▸ What you should do:
Entries follow. Give back exactly the lines starting at the one containing "- Pyridoxal phosphate" and ending at the one containing "- D-Glucono-1,5-lactone <=>", and no other lines.

··· Material provided ···

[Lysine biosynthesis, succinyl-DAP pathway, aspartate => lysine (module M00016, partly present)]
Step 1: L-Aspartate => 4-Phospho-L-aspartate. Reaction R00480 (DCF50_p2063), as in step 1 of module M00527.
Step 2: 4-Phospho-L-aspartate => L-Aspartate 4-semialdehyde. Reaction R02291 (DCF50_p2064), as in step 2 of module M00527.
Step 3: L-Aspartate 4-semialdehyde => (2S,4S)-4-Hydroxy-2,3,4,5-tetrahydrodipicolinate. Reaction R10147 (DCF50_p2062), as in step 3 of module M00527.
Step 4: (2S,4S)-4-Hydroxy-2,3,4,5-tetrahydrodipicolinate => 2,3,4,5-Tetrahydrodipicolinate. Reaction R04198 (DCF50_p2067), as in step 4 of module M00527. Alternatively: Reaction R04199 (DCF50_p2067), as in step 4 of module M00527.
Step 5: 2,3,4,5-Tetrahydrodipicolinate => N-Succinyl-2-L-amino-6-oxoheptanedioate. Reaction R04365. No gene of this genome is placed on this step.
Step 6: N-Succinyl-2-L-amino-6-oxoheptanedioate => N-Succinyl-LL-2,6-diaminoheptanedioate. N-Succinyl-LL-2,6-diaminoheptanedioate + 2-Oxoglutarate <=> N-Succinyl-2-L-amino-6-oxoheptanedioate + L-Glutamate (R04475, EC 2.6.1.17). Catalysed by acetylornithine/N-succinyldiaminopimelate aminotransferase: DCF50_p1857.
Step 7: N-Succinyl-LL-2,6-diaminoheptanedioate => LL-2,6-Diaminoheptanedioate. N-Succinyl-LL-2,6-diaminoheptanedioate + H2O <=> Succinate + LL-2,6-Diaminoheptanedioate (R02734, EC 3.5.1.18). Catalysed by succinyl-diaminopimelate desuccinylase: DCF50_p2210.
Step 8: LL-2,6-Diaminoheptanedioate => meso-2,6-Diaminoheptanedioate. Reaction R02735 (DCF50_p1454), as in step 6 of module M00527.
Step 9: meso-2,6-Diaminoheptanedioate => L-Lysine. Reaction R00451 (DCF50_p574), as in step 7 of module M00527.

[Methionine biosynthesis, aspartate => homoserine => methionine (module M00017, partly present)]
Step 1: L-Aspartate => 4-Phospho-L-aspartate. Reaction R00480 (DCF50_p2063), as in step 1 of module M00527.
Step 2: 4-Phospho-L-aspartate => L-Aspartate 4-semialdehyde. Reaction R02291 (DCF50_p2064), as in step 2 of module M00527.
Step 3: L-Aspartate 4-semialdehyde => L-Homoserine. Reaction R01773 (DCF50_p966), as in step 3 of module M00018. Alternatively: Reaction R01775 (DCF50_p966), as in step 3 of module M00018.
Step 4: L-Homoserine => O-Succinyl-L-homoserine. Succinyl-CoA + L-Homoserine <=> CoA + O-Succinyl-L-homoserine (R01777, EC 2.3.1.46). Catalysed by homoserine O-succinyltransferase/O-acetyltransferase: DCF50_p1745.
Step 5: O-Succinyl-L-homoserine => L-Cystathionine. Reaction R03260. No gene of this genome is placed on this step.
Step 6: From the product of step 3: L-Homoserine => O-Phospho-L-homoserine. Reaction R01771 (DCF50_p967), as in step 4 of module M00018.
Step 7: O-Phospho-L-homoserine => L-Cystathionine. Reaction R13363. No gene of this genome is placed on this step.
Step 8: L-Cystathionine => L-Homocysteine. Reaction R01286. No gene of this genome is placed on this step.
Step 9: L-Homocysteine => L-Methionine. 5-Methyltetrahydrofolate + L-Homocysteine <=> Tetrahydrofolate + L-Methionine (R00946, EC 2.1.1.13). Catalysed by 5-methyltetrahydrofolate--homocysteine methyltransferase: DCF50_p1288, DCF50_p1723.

···
··· Material provided ···

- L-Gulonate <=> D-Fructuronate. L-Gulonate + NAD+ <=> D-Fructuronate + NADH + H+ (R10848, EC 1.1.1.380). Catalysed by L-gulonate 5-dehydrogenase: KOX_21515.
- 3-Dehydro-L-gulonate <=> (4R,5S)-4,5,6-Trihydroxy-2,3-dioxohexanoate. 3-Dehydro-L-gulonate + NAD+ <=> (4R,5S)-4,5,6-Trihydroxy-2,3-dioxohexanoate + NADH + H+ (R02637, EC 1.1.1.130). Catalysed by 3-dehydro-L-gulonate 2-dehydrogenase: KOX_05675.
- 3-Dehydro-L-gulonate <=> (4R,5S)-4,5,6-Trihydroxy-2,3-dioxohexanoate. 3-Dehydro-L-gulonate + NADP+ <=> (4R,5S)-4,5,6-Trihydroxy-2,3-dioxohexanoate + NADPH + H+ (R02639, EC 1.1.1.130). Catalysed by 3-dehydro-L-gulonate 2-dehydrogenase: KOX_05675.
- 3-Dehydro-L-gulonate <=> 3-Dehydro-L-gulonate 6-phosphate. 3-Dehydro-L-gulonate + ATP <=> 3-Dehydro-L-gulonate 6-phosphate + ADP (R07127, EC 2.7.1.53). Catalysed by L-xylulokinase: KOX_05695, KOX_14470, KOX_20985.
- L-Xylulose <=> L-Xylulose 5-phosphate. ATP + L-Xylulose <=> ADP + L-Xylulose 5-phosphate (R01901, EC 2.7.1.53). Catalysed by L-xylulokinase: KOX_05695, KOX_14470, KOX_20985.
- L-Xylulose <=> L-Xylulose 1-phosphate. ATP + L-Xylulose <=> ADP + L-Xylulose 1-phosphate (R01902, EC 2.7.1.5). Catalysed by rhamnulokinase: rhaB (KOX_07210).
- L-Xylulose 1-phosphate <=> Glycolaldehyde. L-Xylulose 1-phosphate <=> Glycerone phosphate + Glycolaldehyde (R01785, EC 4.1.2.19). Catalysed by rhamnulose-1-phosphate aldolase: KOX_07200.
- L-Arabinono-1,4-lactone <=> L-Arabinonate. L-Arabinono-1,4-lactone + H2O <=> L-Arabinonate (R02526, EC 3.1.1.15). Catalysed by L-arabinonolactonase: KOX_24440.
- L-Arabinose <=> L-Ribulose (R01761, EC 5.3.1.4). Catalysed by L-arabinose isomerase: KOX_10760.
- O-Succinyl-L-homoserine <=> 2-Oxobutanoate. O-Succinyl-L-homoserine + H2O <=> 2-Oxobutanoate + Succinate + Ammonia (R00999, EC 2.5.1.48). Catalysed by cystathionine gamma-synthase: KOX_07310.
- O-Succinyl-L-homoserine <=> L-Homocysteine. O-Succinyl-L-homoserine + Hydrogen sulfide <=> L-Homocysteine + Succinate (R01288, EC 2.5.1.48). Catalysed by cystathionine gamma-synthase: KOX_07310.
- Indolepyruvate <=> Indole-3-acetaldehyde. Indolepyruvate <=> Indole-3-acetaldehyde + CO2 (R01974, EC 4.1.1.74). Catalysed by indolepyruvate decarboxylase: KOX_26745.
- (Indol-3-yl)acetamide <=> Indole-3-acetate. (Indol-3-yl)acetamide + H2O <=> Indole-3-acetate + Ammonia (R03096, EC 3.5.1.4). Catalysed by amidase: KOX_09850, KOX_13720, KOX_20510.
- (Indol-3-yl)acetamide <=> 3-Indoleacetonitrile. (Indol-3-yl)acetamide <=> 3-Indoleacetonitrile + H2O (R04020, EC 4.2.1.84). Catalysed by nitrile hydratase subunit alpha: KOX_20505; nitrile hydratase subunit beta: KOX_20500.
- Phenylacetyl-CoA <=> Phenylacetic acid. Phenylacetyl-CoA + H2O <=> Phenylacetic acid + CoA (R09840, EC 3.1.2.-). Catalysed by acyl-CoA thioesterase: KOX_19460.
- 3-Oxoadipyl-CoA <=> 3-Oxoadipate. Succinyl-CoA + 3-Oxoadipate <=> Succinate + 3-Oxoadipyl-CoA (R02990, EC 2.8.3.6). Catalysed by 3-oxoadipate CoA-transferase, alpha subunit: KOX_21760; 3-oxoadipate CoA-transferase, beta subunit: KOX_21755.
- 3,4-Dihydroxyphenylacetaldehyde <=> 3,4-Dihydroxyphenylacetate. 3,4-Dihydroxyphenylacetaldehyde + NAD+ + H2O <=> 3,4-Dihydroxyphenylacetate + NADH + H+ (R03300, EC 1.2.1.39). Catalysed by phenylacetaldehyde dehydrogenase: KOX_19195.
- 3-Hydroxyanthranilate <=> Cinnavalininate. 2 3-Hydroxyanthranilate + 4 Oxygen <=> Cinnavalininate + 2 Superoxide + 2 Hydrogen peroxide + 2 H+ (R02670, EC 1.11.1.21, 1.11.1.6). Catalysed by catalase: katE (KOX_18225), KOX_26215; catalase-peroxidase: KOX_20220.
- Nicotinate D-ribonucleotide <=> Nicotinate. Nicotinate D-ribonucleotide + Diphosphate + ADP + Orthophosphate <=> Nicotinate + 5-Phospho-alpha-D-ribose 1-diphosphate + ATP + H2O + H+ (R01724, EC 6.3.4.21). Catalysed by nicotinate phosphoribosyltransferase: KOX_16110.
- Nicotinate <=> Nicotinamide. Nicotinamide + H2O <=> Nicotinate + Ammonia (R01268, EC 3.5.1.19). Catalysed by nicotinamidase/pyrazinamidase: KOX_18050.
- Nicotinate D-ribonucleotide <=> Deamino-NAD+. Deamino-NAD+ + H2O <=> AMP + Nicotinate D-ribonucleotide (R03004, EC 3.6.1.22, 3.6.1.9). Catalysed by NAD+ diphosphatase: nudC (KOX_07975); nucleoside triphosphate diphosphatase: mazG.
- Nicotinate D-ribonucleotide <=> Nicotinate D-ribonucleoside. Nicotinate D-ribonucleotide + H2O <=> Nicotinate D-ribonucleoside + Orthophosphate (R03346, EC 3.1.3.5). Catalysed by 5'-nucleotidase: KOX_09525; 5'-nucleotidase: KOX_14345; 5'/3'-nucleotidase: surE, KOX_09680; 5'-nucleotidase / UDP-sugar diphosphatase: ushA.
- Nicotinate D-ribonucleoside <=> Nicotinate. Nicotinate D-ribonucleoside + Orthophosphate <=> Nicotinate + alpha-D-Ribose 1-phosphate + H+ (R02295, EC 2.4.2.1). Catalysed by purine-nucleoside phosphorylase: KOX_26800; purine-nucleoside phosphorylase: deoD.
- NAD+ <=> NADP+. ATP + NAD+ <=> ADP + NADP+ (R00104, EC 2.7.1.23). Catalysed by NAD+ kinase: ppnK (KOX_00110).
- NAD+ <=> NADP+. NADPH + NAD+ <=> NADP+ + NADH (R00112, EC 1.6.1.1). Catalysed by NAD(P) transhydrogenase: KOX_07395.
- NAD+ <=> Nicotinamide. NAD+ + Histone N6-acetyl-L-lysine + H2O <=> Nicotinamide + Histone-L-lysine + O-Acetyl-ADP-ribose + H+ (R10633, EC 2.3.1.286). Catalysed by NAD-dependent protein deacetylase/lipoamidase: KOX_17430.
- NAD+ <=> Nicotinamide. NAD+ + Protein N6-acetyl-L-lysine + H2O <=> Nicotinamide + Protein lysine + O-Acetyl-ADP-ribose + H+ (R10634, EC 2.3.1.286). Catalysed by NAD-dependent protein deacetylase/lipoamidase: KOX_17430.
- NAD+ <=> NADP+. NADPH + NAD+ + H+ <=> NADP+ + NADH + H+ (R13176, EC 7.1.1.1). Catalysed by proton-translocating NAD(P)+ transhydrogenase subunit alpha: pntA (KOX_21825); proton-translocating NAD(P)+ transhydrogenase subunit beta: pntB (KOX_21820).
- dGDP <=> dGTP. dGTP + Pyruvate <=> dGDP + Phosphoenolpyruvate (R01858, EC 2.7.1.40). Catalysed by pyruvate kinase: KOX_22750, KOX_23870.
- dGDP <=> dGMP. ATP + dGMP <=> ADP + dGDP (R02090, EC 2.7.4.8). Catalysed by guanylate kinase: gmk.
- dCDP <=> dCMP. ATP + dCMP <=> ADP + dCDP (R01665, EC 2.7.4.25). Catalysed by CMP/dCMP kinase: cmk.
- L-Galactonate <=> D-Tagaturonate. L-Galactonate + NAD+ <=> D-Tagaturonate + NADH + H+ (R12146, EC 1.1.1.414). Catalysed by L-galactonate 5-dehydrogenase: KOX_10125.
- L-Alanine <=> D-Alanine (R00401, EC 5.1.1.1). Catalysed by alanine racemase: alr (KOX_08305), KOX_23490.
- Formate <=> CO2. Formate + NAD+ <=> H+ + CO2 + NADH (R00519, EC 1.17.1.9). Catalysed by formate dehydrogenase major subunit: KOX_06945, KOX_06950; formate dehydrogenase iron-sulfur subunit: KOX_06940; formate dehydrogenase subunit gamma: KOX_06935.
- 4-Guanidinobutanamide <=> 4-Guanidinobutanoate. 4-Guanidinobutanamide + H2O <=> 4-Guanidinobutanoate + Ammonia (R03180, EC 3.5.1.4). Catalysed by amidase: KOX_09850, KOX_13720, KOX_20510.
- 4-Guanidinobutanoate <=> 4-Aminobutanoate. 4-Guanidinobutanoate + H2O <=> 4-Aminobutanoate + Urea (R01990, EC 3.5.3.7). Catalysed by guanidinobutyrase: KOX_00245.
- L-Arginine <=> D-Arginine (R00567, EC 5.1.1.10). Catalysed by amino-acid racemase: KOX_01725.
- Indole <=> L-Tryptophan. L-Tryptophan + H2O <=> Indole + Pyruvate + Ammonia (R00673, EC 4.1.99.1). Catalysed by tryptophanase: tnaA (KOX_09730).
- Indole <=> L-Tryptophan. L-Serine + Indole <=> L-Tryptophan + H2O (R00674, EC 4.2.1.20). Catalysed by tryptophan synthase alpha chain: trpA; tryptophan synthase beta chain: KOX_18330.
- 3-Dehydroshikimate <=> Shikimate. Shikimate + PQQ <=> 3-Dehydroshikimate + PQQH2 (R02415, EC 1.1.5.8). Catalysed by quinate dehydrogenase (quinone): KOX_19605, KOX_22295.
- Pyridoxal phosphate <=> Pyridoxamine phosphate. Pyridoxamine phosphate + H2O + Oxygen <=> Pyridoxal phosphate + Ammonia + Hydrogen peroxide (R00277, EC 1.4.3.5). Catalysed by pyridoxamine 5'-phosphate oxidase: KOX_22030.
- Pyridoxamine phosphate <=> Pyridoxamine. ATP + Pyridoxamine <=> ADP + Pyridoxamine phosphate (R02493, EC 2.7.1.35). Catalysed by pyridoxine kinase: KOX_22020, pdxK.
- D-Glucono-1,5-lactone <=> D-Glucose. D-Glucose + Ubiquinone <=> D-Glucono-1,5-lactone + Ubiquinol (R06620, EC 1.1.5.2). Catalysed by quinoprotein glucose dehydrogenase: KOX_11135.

···
··· Material provided ···

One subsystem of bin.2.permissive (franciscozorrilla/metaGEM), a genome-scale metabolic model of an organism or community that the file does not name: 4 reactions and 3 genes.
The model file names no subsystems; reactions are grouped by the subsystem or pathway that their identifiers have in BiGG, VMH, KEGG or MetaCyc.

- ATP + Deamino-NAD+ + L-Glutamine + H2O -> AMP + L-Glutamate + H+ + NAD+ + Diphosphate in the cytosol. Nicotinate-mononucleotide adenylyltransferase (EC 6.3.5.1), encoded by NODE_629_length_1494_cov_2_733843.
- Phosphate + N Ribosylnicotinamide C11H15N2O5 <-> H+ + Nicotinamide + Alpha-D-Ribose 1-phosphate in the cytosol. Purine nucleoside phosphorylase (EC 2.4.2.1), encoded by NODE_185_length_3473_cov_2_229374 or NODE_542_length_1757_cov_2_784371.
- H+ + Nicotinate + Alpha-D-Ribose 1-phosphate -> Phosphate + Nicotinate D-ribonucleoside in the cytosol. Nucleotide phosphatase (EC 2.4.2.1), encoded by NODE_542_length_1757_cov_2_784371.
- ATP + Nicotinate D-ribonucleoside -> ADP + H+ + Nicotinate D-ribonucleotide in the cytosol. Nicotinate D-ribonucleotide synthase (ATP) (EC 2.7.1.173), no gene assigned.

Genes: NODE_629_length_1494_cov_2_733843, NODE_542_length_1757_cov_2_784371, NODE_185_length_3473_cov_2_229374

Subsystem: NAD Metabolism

···

▸ Answer section:
- Pyridoxal phosphate <=> Pyridoxamine phosphate. Pyridoxamine phosphate + H2O + Oxygen <=> Pyridoxal phosphate + Ammonia + Hydrogen peroxide (R00277, EC 1.4.3.5). Catalysed by pyridoxamine 5'-phosphate oxidase: KOX_22030.
- Pyridoxamine phosphate <=> Pyridoxamine. ATP + Pyridoxamine <=> ADP + Pyridoxamine phosphate (R02493, EC 2.7.1.35). Catalysed by pyridoxine kinase: KOX_22020, pdxK.
- D-Glucono-1,5-lactone <=> D-Glucose. D-Glucose + Ubiquinone <=> D-Glucono-1,5-lactone + Ubiquinol (R06620, EC 1.1.5.2). Catalysed by quinoprotein glucose dehydrogenase: KOX_11135.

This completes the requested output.